Manchester Town Hall isn’t just a Town Hall… It is a work of Art!
Visiting the Town Hall of the city you are touring isn’t always something that comes in mind. Town Halls are somehow a bit intimidating and generally may be considered as interesting. They are, after all, functional buildings, where people work. Despite their official status, some of them have beautiful interiors and maybe even some unique features… like the Manchester Town Hall!
A pinch of History & Architecture
Manchester Town Hall was build during the Victorian era in the fashionable neo-Gothic style, which opposed the neo-classical architecture mouvement of other cities like Liverpool. Emphasis was made on rib vaults and tall arched windows but mostly leaving out carved decorations. Because of this and some other architecture choices (like the preference made for light colored stained glass) the design was criticized for not being Gothic enough! Well, haters gonna hate and some things don’t change all that much!
The town hall construction started in 1868 and was completed in 1877. Although you might have just read the previous dates very quickly, I’m emphasizing these dates to highlight something that I find fascinating: It only took 9 years to build such an incredible and large building. (fyi: 14 Million bricks (!) were used and encased in spinkwell stones)
Maybe you will be thinking that modern constructions technique are much quicker and they are, I suppose. To give a rough idea for comparaison, nowadays, it takes between 1 to 2 years to build an average size apartment block and something between 3 to 5 years to build a skyscraper.
But, hopefully, when you scroll down through the pictures below, you will soon realize how incredibly refined the Manchester Town Hall interiors are. So, considering that it is over 100 years old, I find that 9 years to create such a masterpiece is quite an achievement.

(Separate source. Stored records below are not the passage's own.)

Pathway: Biosynthesis of various antibiotics - Desulfatibacillum aliphaticivorans
KEGG pathway dal00998
Organism: Desulfatibacillum aliphaticivorans (Prokaryotes > Bacteria > Thermodesulfobacteriota > Desulfatibacillum)
Class: Metabolism > Biosynthesis of other secondary metabolites

[Reactions]
* Anthraniloyl-CoA => 2-Methylquinolin-4-ol. Anthraniloyl-CoA + 2 Malonyl-CoA <=> 2-Methylquinolin-4-ol + 3 CO2 + 3 CoA (R12049, EC 2.3.1.-). Catalysed by acyl carrier protein: Dalk_1749, Dalk_3308.
* Phosphoenolpyruvate <=> 3-Phosphonopyruvate (R00661, EC 5.4.2.9). Catalysed by phosphoenolpyruvate phosphomutase / 2-hydroxyethylphosphonate cytidylyltransferase: Dalk_1323.
* 3-Phosphonopyruvate => Phosphonoacetaldehyde. 3-Phosphonopyruvate <=> Phosphonoacetaldehyde + CO2 (R04053, EC 4.1.1.82). Catalysed by phosphonopyruvate decarboxylase: Dalk_1322.
* 2-Hydroxyethylphosphonate => Cytidine 5'-{[hydroxy(2-hydroxyethyl)phosphonoyl]phosphate}. 2-Hydroxyethylphosphonate + CTP <=> Cytidine 5'-{[hydroxy(2-hydroxyethyl)phosphonoyl]phosphate} + Diphosphate (R12498, EC 2.7.7.104). Catalysed by phosphoenolpyruvate phosphomutase / 2-hydroxyethylphosphonate cytidylyltransferase: Dalk_1323.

The Manchester Town Hall was designed by architect Alfred Waterhouse, a prolific architect of his time. You probably don’t know him but you surely know his most famous achievement: the Natural History Museum in London!
Waterhouse’s design of the Manchester Town Hall, is regarded as “one of the finest examples of neo-Gothic architecture with overwhelming character in every space“.

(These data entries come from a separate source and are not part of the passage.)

47. Nicotinate-nucleotide diphosphorylase (carboxylating), EC 2.4.2.19
   2 H+ + 5-Phospho-alpha-D-ribose 1-diphosphate + Quinolinate => CO2 + Nicotinate D-ribonucleotide + Diphosphate  (cytosol)

48. NAD diphosphatase, EC 3.6.1.9
   H2O + NAD+ => AMP + 2 H+ + NMN  (cytosol)
   Genes: WP_010529618.1

49. Nicotinamide-nucleotide adenylyltransferase, EC 2.7.7.18
   ATP + H+ + NMN => NAD+ + Diphosphate  (cytosol)
   Genes: WP_010531057.1 or WP_010532150.1

50. NAD kinase, EC 2.7.1.23
   ATP + NAD+ => ADP + H+ + NADP+  (cytosol)
   Genes: WP_010529948.1

51. NADP phosphatase, EC 3.1.3.-
   H2O + NADP+ => NAD+ + Phosphate  (cytosol)

52. NAD synthase (nh3), EC 6.3.1.5
   ATP + Deamino-NAD+ + Ammonium => AMP + H+ + NAD+ + Diphosphate  (cytosol)
   Genes: WP_010531112.1

53. Nicotinamidase, EC 3.5.1.19
   H2O + Nicotinamide => Nicotinate + Ammonium  (cytosol)
   Genes: WP_010529354.1 or WP_010529632.1 or WP_010531248.1 or WP_010531870.1 or WP_083838373.1

54. Pantothenate kinase, EC 2.7.1.33
   ATP + (R)-Pantothenate => D-4'-Phosphopantothenate + ADP + H+  (cytosol)
   Genes: WP_010531199.1 or WP_029329115.1

55. Phosphopantothenoylcysteine decarboxylase, EC 4.1.1.36
   N-((R)-4-Phosphopantothenoyl)-L-cysteine + H+ => CO2 + Pantetheine 4'-phosphate  (cytosol)
   Genes: WP_010530486.1

56. Pantetheine-phosphate adenylyltransferase, EC 2.7.7.3
   ATP + H+ + Pantetheine 4'-phosphate => Dephospho-CoA + Diphosphate  (cytosol)
   Genes: WP_010530432.1

57. Dephospho-CoA kinase, EC 2.7.1.24
   ATP + Dephospho-CoA => ADP + CoA + H+  (cytosol)
   Genes: WP_010532421.1

58. O-succinylbenzoate-CoA synthase, EC 4.2.1.113
   2-Succinyl-6-hydroxy-2,4-cyclohexadiene-1-carboxylate => H2O + O-Succinylbenzoate  (cytosol)
   Genes: WP_010531824.1

59. O-succinylbenzoate-CoA ligase, EC 6.2.1.26
   ATP + CoA + O-Succinylbenzoate => AMP + Diphosphate + O-Succinylbenzoyl-CoA  (cytosol)
   Genes: WP_010532314.1

60. Naphthoate synthase, EC 4.1.3.36
   O-Succinylbenzoyl-CoA => CoA + 1,4-Dihydroxy-2-naphthoate  (cytosol)
   Genes: WP_010532313.1

61. Coproporphyrinogen oxidase (O2 required), EC 1.3.3.3
   Coproporphyrinogen III + 2 H+ + O2 => 2 CO2 + 2 H2O + Protoporphyrinogen IX  (cytosol)
   Genes: WP_010531043.1

62. Protoporphyrinogen oxidase (aerobic), EC 1.3.3.4
   1.5 O2 + Protoporphyrinogen IX => 3 H2O + Protoporphyrin  (cytosol)
   Genes: WP_010529885.1 or WP_010531568.1

63. Ferrochelatase, EC 4.99.1.1
   Fe2+ + Protoporphyrin => 2 H+ + Protoheme  (cytosol)

64. Glutamate-1-semialdehyde aminotransferase, EC 5.4.3.8
   L-Glutamate 1-semialdehyde <=> 5-Amino-4-oxopentanoate  (cytosol)
   Genes: WP_010529689.1 or WP_010531137.1

65. Porphobilinogen synthase, EC 4.2.1.24
   2 5-Amino-4-oxopentanoate => H+ + 2 H2O + Porphobilinogen  (cytosol)
   Genes: WP_029329099.1

66. Hydroxymethylbilane synthase, EC 4.3.1.8
   H2O + 4 Porphobilinogen => Hydroxymethylbilane + 4 Ammonium  (cytosol)
   Genes: WP_010531140.1

67. Uroporphyrinogen-III synthase, EC 4.2.1.75
   Hydroxymethylbilane => H2O + Uroporphyrinogen III  (cytosol)
   Genes: WP_010531139.1

68. Uroporphyrinogen methyltransferase, EC 2.1.1.107
   2 S-Adenosyl-L-methionine + Uroporphyrinogen III => 2 S-Adenosyl-L-homocysteine + Dihydrosirohydrochlorin + H+  (cytosol)

69. Sirohydrochlorin dehydrogenase (NAD), EC 1.3.1.76
   Dihydrosirohydrochlorin + NAD+ => H+ + NADH + Sirohydrochlorin  (cytosol)
   Genes: WP_010531885.1

70. Sirohydrochlorin ferrochelatase, EC 4.99.1.4
   Fe2+ + Sirohydrochlorin => 3 H+ + Siroheme  (cytosol)
   Genes: WP_010531885.1

71. Uroporphyrinogen decarboxylase (uroporphyrinogen III), EC 4.1.1.37
   4 H+ + Uroporphyrinogen III => 4 CO2 + Coproporphyrinogen III  (cytosol)
   Genes: WP_010529883.1

72. Glutamyl-tRNA reductase, EC 1.2.1.70
   L-Glutamyl-tRNA(Glu) + H+ + NADPH => L-Glutamate 1-semialdehyde + NADP+ + TRNA (Glu)  (cytosol)
   Genes: WP_010531142.1

73. Glutamyl-tRNA synthetase, EC 6.1.1.24
   ATP + L-Glutamate + TRNA (Glu) => AMP + L-Glutamyl-tRNA(Glu) + Diphosphate  (cytosol)
   Genes: WP_010528963.1

74. Hypothetical enyme, EC 3.1.3.74
   H2O + Pyridoxamine 5'-phosphate => Phosphate + Pyridoxamine  (cytosol)
   Genes: WP_010532280.1

75. Pyridoxamine kinase, EC 2.7.1.35
   ATP + Pyridoxamine => ADP + H+ + Pyridoxamine 5'-phosphate  (cytosol)

76. Pyridoxine 5-phosphate phosphatase, EC 3.1.3.74
   H2O + Pyridoxine 5'-phosphate => Phosphate + Pyridoxine  (cytosol)
   Genes: WP_010531412.1 or WP_010532280.1

77. Pyridoxine kinase, EC 2.7.1.35
   ATP + Pyridoxine => ADP + H+ + Pyridoxine 5'-phosphate  (cytosol)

One of the staircase and the landing on the second floor
The entrance door of the Great Hall. More pictures below…
Pictures above and below are of the The Conference Hall which was originally the Council Chamber
The Reception Room which is still used today to celebrate weddings.

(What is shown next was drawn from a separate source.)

Genes: WP_088844799.1, WP_088842045.1, WP_088843199.1, WP_088841916.1, WP_088842662.1, WP_088845404.1, WP_088844875.1, WP_088842338.1, WP_088843491.1, WP_088845174.1, WP_088845176.1, WP_088845026.1, WP_088842773.1, WP_088843370.1, WP_088843657.1, WP_088845120.1, WP_088842259.1, WP_088841586.1, WP_088842123.1, WP_088845111.1, WP_088843617.1, WP_088841473.1, WP_088842597.1, WP_088842971.1, WP_088844963.1, WP_088842142.1, WP_088842999.1, WP_088843439.1, WP_088841810.1, WP_088843627.1, WP_088843628.1, WP_088843947.1, WP_088844522.1, WP_088845154.1, WP_088843964.1, WP_088844367.1, WP_088841794.1, WP_088845513.1, WP_088843880.1, WP_088844763.1, WP_088842980.1, WP_088842612.1, WP_088842873.1, WP_088843777.1, WP_088845512.1, WP_088845164.1, WP_088843765.1, WP_088845010.1, WP_088843826.1, WP_088844029.1, WP_088844146.1, WP_088842972.1, WP_088841576.1, WP_088841577.1, WP_088841574.1, WP_088841475.1, WP_088845424.1, WP_088845333.1, WP_088845109.1, WP_088844717.1, WP_088845367.1, WP_088845229.1, WP_088842540.1, WP_088842229.1, WP_088845408.1, WP_088843357.1, WP_088844478.1, WP_088842963.1, WP_088844295.1, WP_088842744.1, WP_088844789.1, WP_088845024.1, WP_088842085.1, WP_088842414.1, WP_088845401.1, WP_088842411.1, WP_088844152.1, WP_088844986.1, WP_088845114.1, WP_088843239.1, WP_088841536.1, WP_088844980.1, WP_088842057.1, WP_088844728.1, WP_088842581.1, WP_088842585.1, WP_088841470.1, WP_088841597.1, WP_088845411.1, WP_088845337.1, WP_088843083.1

Subsystem: Cofactor and Prosthetic Group Biosynthesis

The cotton flower adorning the mosaic floor. The bees are on the 2ne floor!
The Great Hall and the Ford Made Brown Murals
As we entered the Great Hall, which is located on the 2nd floor, to see the murals by Ford Madox, I was taken by surprise by the beauty and immensity of the Hall. The hall measures 100 feet (30 m) by 50 feet (15 m) and is adorned by majestic chandeliers and a superb ceiling separated in different panels each representing the coat of arms of a different city or country with which Manchester traded.
Ford Madox Brown a famous English painter from the Victorian times, spent the latter years of his life painting the Murals you will be able to admire in the great hall.
There are 12 painting, most of them done directly on the walls of the hall, which depict chronologically, from left to right, the history of Manchester… in a very Victorian way…
The Danes carry their chief on a stretcher through Manchester. Some of them trip on a pig while trying to escape the anger of the Manchester’s residents.
Queen Philippa of Hainault rides into Manchester and is greeted by some Flemish weavers who were invited to England but Edward III.
In 1556, Manchester’s Court Leet passed an edict directing that “the Burgess and others of the Town shall send in all manner of Weight and Measures to be tried by their Majesties Standard”
Willian Crabtree, a draper, helped his friend Jeremiah Horror, calculate the Transit of Venus and is depicted watching such event.
John Kay invented the fly shuttle (the weaving machine where the shuttle is automatic) and is depicted here being taken to safety as rioters are trying to destruct his invention.
John Dalton, a Manchester Schoolmaster, is collecting fire gasses. Dalton research lead him to the formation of the atomic theory.
The Technical Bits:
Manchester Town Hall official website is: www.thetownhallmcr.co.uk. There, you will find all the information to organise your visit like directions and opening times as well as a beautiful gallery of pictures.
The Sculpture café, located on the ground floor, is the perfect place to have tea among the statues of all the great figures of Manchester who have shaped its history.